Hedges' g
A standardised mean-difference effect size that adjusts Cohen's d for small-sample upward bias. Hedges (1981) showed that the standard d-style estimator is biased upward in small samples and derived a correction factor, often written J(df), that approaches 1 as sample size grows. Hedges' g is computed as g = J × d, where J ≈ 1 − 3 / (4·df − 1) for the two-sample case.
Why the Correction Matters
The bias is small once total sample size exceeds roughly 50 but becomes non-trivial at sizes typical of classroom studies. Cohen's d in a study with two groups of fifteen learners can overstate the population effect by several percent — large enough to nudge a result across conventional thresholds. Because the correction factor is multiplicative and always less than 1, g is always slightly smaller in absolute value than the corresponding d.
Standard in Meta-Analysis
Meta-analyses in applied linguistics typically prefer Hedges' g as the input metric. Its small-sample correction makes pooled estimates less sensitive to the size of any single study, and modern meta-analytic software (metafor, Comprehensive Meta-Analysis, psychmeta) computes g and its sampling variance directly from group means, SDs, and sample sizes. Plonsky and Oswald's (2014) L2 benchmarks for d apply, in practice, equally to g once samples are reasonably sized, and reviews routinely treat the two metrics as interchangeable for interpretive purposes while recommending g for computation.
Reporting
A g value should be reported with sample sizes, the SD denominator used (pooled, control, or other), and a Confidence Interval. Where original studies report only d, g can be back-computed from d and df without re-accessing raw data, which is the usual route in retrospective syntheses.
References
- Hedges, L. V. (1981). Distribution theory for Glass's estimator of effect size and related estimators. Journal of Educational Statistics, 6(2), 107–128.

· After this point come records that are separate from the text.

21. Octaprenyl-hydroxybenzoate decarboxylase, EC 4.1.1.98
   3-Octaprenyl-4-hydroxybenzoate + H+ => 2-Octaprenylphenol + CO2  (cytosol)
   Genes: ubiD [b3843] and ubiX [b2311]

22. 2-Octaprenylphenol hydroxylase
   2-Octaprenylphenol + 0.5 O2 => 2-Octaprenyl-6-hydroxyphenol  (cytosol)
   Genes: ubiB [b3835]

23. 2-octaprenyl-6-hydroxyphenol methylase, EC 2.1.1.222
   2-Octaprenyl-6-hydroxyphenol + S-Adenosyl-L-methionine => 2-Octaprenyl-6-methoxyphenol + S-Adenosyl-L-homocysteine + H+  (cytosol)
   Genes: ubiG [b2232]

24. 2-octaprenyl-6-methoxyphenol hydroxylase
   2-Octaprenyl-6-methoxyphenol + 0.5 O2 => 2-Octaprenyl-6-methoxy-1,4-benzoquinol  (cytosol)
   Genes: ubiH [b2907]

25. 2-Octaprenyl-6-methoxy-benzoquinol methylase, EC 2.1.1.201
   2-Octaprenyl-6-methoxy-1,4-benzoquinol + S-Adenosyl-L-methionine => 2-Octaprenyl-3-methyl-6-methoxy- 1,4-benzoquinol + S-Adenosyl-L-homocysteine + H+  (cytosol)
   Genes: ubiE [b3833]

26. 2-Octaprenyl-3-methyl-6-methoxy-1,4-benzoquinol hydroxylase
   2-Octaprenyl-3-methyl-6-methoxy- 1,4-benzoquinol + 0.5 O2 => 2-Octaprenyl-3-methyl-5-hydroxy-6-methoxy-1,4-benzoquinol  (cytosol)
   Genes: ubiF [b0662]

27. 3-Dimethylubiquinonol 3-methyltransferase, EC 2.1.1.64
   2-Octaprenyl-3-methyl-5-hydroxy-6-methoxy-1,4-benzoquinol + S-Adenosyl-L-methionine => S-Adenosyl-L-homocysteine + H+ + Ubiquinol-8  (cytosol)
   Genes: ubiG [b2232]

28. 2-Octaprenyl-3-methyl-6-methoxy-1,4-benzoquinol hydroxylase (anaerobic)
   2-Octaprenyl-3-methyl-6-methoxy- 1,4-benzoquinol + 2 ATP + 3 H2O + NAD+ => 2-Octaprenyl-3-methyl-5-hydroxy-6-methoxy-1,4-benzoquinol + 2 ADP + 3 H+ + NADH + 2 Phosphate  (cytosol)

29. 2-octaprenyl-6-methoxyphenol hydroxylase (anaerobic)
   2-Octaprenyl-6-methoxyphenol + 2 ATP + 3 H2O + NAD+ => 2-Octaprenyl-6-methoxy-1,4-benzoquinol + 2 ADP + 3 H+ + NADH + 2 Phosphate  (cytosol)

30. 2-Octaprenylphenol hydroxylase (anaerobic)
   2-Octaprenylphenol + 2 ATP + 3 H2O + NAD+ => 2-Octaprenyl-6-hydroxyphenol + 2 ADP + 3 H+ + NADH + 2 Phosphate  (cytosol)

31. Undecaprenyl diphosphate synthase, EC 2.5.1, 2.5.1.31, 2.5.1.
   Farnesyl diphosphate + 8 Isopentenyl diphosphate => 8 Diphosphate + Undecaprenyl diphosphate  (cytosol)
   Genes: ispU [b0174]

32. Isopentenyl-diphosphate D-isomerase, EC 5.3.3.2
   Isopentenyl diphosphate <=> Dimethylallyl diphosphate  (cytosol)
   Genes: idi [b2889]

33. 1-hydroxy-2-methyl-2-(E)-butenyl 4-diphosphate reductase (ipdp), EC 1.17.1.2
   H+ + 1-hydroxy-2-methyl-2-(E)-butenyl 4-diphosphate + NADH => H2O + Isopentenyl diphosphate + NAD+  (cytosol)
   Genes: ispH [b0029]

34. Pyridoxine 5'-phosphate synthase
   1-deoxy-D-xylulose 5-phosphate + NAD+ + O-Phospho-4-hydroxy-L-threonine => CO2 + H+ + 2 H2O + NADH + Pyridoxine 5'-phosphate + Phosphate  (cytosol)
   Genes: pdxA [b0052] and pdxJ [b2564]

35. Pyridoxine 5'-phosphate oxidase (anaerboic
   NAD+ + Pyridoxine 5'-phosphate => H+ + NADH + Pyridoxal 5'-phosphate  (cytosol)

36. D-alanine transaminase
   D-Alanine + Pyridoxal 5'-phosphate => Pyridoxamine 5'-phosphate + Pyruvate  (cytosol)
   Genes: glyA [b2551] or ltaE [b0870]

37. Hypothetical enyme, EC 3.1.3.74
   H2O + Pyridoxamine 5'-phosphate => Phosphate + Pyridoxamine  (cytosol)

38. Pyridoxamine kinase, EC 2.7.1.35
   ATP + Pyridoxamine => ADP + H+ + Pyridoxamine 5'-phosphate  (cytosol)
   Genes: pdxK [b2418]

39. Pyridoxamine 5'-phosphate oxidase, EC 1.4.3.5
   H2O + O2 + Pyridoxamine 5'-phosphate => Hydrogen peroxide + Ammonium + Pyridoxal 5'-phosphate  (cytosol)
   Genes: pdxH [b1638]

40. Alanine transaminase
   L-Alanine + Pyridoxal 5'-phosphate => Pyridoxamine 5'-phosphate + Pyruvate  (cytosol)
   Genes: ltaE [b0870] or glyA [b2551]

41. Pyridoxal 5-phosphate phosphatase, EC 3.1.3.74
   H2O + Pyridoxal 5'-phosphate => Phosphate + Pyridoxal  (cytosol)
   Genes: cof [b0446] or yigL [b3826] or ybhA [b0766]

42. Pyridoxal kinase, EC 2.7.1.35
   ATP + Pyridoxal => ADP + H+ + Pyridoxal 5'-phosphate  (cytosol)
   Genes: pdxY [b1636] or pdxK [b2418]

- Cohen, J. (1988). Statistical Power Analysis for the Behavioral Sciences (2nd ed.). Hillsdale, NJ: Lawrence Erlbaum Associates.
- Plonsky, L., & Oswald, F. L. (2014). How big is "big"? Interpreting effect sizes in L2 research. Language Learning, 64(4), 878–912.
- Borenstein, M., Hedges, L. V., Higgins, J. P. T., & Rothstein, H. R. (2009). Introduction to Meta-Analysis. Chichester: Wiley.